Another enemy is the Tengu, a flying creature with a long nose and bird-like talons.

Tengu
Tengu. Photo: Jonathan H. Liu

And, of course, we have the Oni, the large ogre-like demons. This is one of the large enemies, of course.

Oni
Oni. Photo: Jonathan H. Liu

Another large enemy is the Harionago, a female ghoul who has long hair with barbed tips. This miniature was very impressive—the Harionago was suspended in the air, held up by her long hair.

Harionago
Harionago. Photo: Jonathan H. Liu

Finally, one of the extra-large enemies: the Living Statue. (A better photo of it further down.)

Living Statue
Living Statue. Photo: Jonathan H. Liu

At this point, the crowd had already gone wild over all of the miniatures, and the enormous Living Statue seemed like it was the finale. But wait, there’s more! As Scott explained, of course, with all of these monsters, we need somebody to fight them. He introduced the four hero characters: Traveling Monk, Samurai Warrior, Assassin, and Sorceress. As with the Brimstone heroes, there will be both male and female versions of each class, with one as the default and the other as an optional variant model.

Heroes
Heroes: Traveling Monk and Assassin. Photo: Jonathan H. Liu

Sadly, I think the Sorceress got passed the other way in the crowd and I didn’t realize she wasn’t in any of the photos I took. But you can see the Samurai warrior at the front of this shot with all of the different types of miniatures:

Forbidden Fortress minis
Forbidden Fortress miniatures. Photo: Jonathan H. Liu

And, finally, just for kicks, here’s a shot showing the Assassin and the Living Statue next to each other so you can see how huge that statue really is.

Assassin and Living Statue
The Assassin and Living Statue, for size comparison. Photo: Jonathan H. Liu

I’m really excited for this. I think Shadows of Brimstone is a great game—definitely more involved than Last Night on Earth (which I also enjoy) and sort of a bridge between board games and RPGs. Although I haven’t gotten to play nearly as much as I’d like to, it’s a game that I hope eventually I can play more regularly so that I can really dig into the campaign mode, and having more worlds to explore will be fantastic.
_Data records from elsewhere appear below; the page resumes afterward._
Organism: Mus musculus
Source: Alliance of Genome Resources disease annotations
Evidence codes: IEA electronic annotation

Associated genes (15):
- Ada (adenosine deaminase): implicated via orthology, IEA based on ADA (Hsa)
- Cd3d (CD3 antigen, delta polypeptide): implicated via orthology, IEA based on CD3D (Hsa)
- Dclre1c (DNA cross-link repair 1C): implicated via orthology, IEA based on DCLRE1C (Hsa)
- Il2 (interleukin 2): marker via orthology, IEA based on IL2 (Hsa)
- Il2rg (interleukin 2 receptor, gamma chain): implicated via orthology, IEA based on IL2RG (Hsa), il2rga (Dre)
- Il7r (interleukin 7 receptor): implicated via orthology, IEA based on IL7R (Hsa)
- Jak3 (Janus kinase 3): implicated via orthology, IEA based on JAK3 (Hsa), jak3 (Dre)
- Prkdc (protein kinase, DNA activated, catalytic polypeptide): implicated via orthology, IEA based on Prkdc (Rno), prkdc (Dre)
- Ptprc (protein tyrosine phosphatase receptor type C): implicated via orthology, IEA based on PTPRC (Hsa)
- Rag1 (recombination activating 1): implicated via orthology, IEA based on RAG1 (Hsa), Rag1 (Rno)
- Rag2 (recombination activating gene 2): implicated via orthology, IEA based on RAG2 (Hsa), Rag2 (Rno)
- Rfx5 (regulatory factor X, 5 (influences HLA class II expression)): implicated via orthology, IEA based on RFX5 (Hsa)
- Rfxank (regulatory factor X-associated ankyrin-containing protein): implicated via orthology, IEA based on RFXANK (Hsa)
- Tapbp (TAP binding protein): implicated via orthology, IEA based on TAPBP (Hsa)
- Zap70 (zeta-chain (TCR) associated protein kinase): implicated via orthology, IEA based on ZAP70 (Hsa)

Further genes annotated to more specific terms (17):
- Nhej1 (non-homologous end joining factor 1)
- Rfxap (regulatory factor X-associated protein)
- Tap2 (transporter 2, ATP-binding cassette, sub-family B (MDR/TAP))
- Psmb7 (proteasome (prosome, macropain) subunit, beta type 7)
- Card11 (caspase recruitment domain family, member 11)
- Ikbkb (inhibitor of kappaB kinase beta)
- Stim1 (stromal interaction molecule 1)
- Psmb10 (proteasome (prosome, macropain) subunit, beta type 10)
- Tap1 (transporter 1, ATP-binding cassette, sub-family B (MDR/TAP))
- Orai1 (ORAI calcium release-activated calcium modulator 1)
- Ciita (class II transactivator)
- Ctps1 (cytidine 5'-triphosphate synthase 1)
- Foxn1 (forkhead box N1)
- Ak2 (adenylate kinase 2)
- Bcl11b (B cell leukemia/lymphoma 11B)
- Lck (lck proto-oncogene, Src family tyrosine kinase)
- Coro1a (coronin, actin binding protein 1A)

Disease: severe combined immunodeficiency
A combined T cell and B cell immunodeficiency that is caused by a defect in infection-fighting immune cells resulting in individuals with non-functional immune systems.
Identifier: DOID:627
Synonyms: Bare Lymphocyte Syndrome; bare lymphocyte syndromes; combined T and B cell inborn immunodeficiency; familial reticuloendothelioses; Familial Reticuloendotheliosis; SCID
Parent terms: is a combined immunodeficiency; is a Infant, Newborn, Diseases; is a DNA Repair-Deficiency Disorders
Child terms with annotated genes: MHC class I deficiency (3); Omenn syndrome (5); X-linked severe combined immunodeficiency (1); coronin-1A deficiency (1); reticular dysgenesis (1); T-cell immunodeficiency, congenital alopecia, and nail dystrophy (1); severe combined immunodeficiency 105 (1); immunodeficiency 121 (1); severe combined immunodeficiency 124 (1); severe combined immunodeficiency with sensitivity to ionizing radiation (1); severe combined immunodeficiency, autosomal recessive, T cell-negative, B cell-negative, NK cell-positive (3); severe combined immunodeficiency 104 (3); immunodeficiency 22 (1); immunodeficiency 24 (1); immunodeficiency 48 (1); immunodeficiency 11A (1); immunodeficiency 15B (1); immunodeficiency 26 (1); immunodeficiency 10 (1); immunodeficiency 19 (1); immunodeficiency 9 (1); immunodeficiency 49 (1); adenosine deaminase deficiency (1); MHC class II deficiency (4)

The current plan is to launch a Kickstarter in mid-October, with 1 core set and expansions. They haven’t finalized the Kickstarter yet, of course, but will be putting into place a lot of the lessons they learned from the first time around—it sounds like they’re trying to produce and deliver a smaller amount more quickly, rather than trying to pack everything into a single campaign (which will then take longer to fulfill).

Of course, I know there are people who are (understandably) upset about the status of the previous Kickstarter: there are things that still haven’t been delivered, and from what I’ve read, there are expansions available at retail that backers have not received yet—part of that is Flying Frog didn’t charge enough to ship each expansion out to backers as it is finished, because that would be so many shipments for each backer at the higher levels. The problem, then, is that those expansions are then released to retail, while the highest-level backers are still waiting for them. I backed the project myself at the “Outlaw” level, so it was just the two core sets, and I actually regret not jumping in on the everything-included “Minecart” level, because once you add up everything that comes with it, it’s easily several hundred dollars less than retail … but with a much longer wait. I do feel confident that Flying Frog has a better plan for this campaign than the first one, but as with any Kickstarter campaign, be aware that things don’t always go as planned, and if you don’t like uncertainty then it’s best to wait for retail. If you’d rather pay early to save a bit, the Kickstarter might be the way to go. Stay tuned!

(Apologies for the not-so-great photos. I didn’t have the best position and with all the posters being held up and waved around, I couldn’t always get a great shot. But thanks to Alexander Pan, who happened to be standing next to me, for holding up the miniatures so I could get pictures of them.)